── Data extract ──

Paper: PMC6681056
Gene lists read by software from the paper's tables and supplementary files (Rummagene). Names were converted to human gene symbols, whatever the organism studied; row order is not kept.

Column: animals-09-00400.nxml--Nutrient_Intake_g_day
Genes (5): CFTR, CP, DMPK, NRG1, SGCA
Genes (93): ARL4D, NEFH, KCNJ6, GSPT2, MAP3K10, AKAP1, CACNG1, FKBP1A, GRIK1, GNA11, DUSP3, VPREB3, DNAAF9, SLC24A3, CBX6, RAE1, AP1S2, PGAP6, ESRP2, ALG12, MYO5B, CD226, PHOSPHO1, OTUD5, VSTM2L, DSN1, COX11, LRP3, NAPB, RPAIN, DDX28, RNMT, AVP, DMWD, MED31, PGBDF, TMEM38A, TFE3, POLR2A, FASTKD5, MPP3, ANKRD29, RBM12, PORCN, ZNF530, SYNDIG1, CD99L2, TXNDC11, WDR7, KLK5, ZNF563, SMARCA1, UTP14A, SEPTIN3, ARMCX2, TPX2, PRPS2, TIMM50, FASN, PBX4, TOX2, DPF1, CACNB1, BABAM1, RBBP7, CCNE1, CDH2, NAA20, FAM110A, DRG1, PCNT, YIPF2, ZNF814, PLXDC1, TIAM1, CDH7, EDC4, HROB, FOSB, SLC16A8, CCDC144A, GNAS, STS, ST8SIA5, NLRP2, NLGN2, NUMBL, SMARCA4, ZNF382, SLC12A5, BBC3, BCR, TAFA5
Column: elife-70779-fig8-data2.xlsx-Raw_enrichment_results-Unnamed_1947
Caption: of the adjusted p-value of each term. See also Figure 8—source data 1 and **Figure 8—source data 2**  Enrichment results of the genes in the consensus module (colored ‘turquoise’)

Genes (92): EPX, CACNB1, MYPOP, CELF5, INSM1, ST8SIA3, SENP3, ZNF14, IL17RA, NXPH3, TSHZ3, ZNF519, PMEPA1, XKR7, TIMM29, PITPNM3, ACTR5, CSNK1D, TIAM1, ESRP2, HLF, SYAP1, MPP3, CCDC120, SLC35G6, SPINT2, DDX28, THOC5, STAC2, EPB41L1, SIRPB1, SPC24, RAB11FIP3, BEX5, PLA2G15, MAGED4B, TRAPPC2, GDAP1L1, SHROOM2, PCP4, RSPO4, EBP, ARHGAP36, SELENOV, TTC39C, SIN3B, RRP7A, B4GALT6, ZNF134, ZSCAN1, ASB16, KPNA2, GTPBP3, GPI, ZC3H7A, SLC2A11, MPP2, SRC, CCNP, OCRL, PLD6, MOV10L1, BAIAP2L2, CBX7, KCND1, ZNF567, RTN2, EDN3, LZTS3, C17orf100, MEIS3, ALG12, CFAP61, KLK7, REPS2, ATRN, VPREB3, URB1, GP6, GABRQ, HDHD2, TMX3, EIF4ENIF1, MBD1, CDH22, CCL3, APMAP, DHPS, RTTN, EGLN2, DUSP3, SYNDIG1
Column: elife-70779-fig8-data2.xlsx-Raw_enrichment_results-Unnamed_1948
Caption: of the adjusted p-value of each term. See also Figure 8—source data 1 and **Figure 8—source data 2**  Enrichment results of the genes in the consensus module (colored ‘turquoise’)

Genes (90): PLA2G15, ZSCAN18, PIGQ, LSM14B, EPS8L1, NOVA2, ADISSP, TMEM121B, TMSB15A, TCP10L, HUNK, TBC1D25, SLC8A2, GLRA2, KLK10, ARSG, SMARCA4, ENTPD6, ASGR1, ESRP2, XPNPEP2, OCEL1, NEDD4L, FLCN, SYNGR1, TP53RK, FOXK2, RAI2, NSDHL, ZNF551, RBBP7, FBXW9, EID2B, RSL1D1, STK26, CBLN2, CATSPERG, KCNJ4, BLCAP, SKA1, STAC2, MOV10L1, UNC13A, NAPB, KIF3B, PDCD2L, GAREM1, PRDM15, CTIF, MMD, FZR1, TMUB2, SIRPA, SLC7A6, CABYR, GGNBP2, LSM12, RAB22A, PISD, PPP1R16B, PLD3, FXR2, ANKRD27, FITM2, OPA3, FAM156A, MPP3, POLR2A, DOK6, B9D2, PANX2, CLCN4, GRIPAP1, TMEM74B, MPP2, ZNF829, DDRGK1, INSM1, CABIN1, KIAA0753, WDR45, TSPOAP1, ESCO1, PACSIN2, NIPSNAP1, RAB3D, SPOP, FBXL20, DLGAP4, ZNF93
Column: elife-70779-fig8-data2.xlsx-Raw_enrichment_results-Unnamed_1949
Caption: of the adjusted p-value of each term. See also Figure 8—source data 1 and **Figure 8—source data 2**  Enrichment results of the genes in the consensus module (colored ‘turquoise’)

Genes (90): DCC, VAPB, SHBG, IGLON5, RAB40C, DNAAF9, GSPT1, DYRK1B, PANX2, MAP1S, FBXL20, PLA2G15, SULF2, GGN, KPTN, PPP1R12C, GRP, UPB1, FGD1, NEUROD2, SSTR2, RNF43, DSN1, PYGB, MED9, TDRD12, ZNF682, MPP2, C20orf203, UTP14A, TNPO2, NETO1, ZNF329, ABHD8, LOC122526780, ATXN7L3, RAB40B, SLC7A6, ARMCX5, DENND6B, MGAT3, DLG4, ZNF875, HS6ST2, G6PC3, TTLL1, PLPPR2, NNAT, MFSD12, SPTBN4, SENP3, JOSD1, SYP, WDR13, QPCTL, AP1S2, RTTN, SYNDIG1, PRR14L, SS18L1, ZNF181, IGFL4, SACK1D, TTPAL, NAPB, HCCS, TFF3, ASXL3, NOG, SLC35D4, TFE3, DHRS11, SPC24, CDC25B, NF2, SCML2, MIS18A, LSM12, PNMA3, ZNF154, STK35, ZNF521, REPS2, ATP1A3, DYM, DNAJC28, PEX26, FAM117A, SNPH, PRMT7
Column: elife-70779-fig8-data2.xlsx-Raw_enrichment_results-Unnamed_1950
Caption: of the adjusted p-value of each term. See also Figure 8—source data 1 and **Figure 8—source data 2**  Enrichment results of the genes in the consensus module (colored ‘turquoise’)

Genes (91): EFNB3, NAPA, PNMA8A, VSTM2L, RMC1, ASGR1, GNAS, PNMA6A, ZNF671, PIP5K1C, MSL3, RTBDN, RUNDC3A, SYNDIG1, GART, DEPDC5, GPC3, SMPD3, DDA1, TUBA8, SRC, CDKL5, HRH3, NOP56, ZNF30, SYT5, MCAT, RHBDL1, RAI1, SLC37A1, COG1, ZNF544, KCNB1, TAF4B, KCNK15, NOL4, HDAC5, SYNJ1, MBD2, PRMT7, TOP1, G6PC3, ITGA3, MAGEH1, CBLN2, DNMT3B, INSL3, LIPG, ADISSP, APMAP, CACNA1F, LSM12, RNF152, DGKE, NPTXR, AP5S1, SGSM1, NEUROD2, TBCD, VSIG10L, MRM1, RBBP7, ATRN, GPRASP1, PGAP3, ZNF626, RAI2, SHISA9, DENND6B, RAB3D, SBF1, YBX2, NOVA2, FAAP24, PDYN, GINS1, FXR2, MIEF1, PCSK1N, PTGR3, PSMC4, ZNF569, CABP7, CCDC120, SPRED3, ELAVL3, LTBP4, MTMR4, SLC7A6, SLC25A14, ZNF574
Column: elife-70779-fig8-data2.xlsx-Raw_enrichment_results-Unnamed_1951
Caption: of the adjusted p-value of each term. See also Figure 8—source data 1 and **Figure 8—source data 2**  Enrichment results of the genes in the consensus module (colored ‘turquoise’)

───

Return each line among the entries that holds the word "elife".

Column: elife-70779-fig8-data2.xlsx-Raw_enrichment_results-Unnamed_1947
Column: elife-70779-fig8-data2.xlsx-Raw_enrichment_results-Unnamed_1948
Column: elife-70779-fig8-data2.xlsx-Raw_enrichment_results-Unnamed_1949
Column: elife-70779-fig8-data2.xlsx-Raw_enrichment_results-Unnamed_1950
Column: elife-70779-fig8-data2.xlsx-Raw_enrichment_results-Unnamed_1951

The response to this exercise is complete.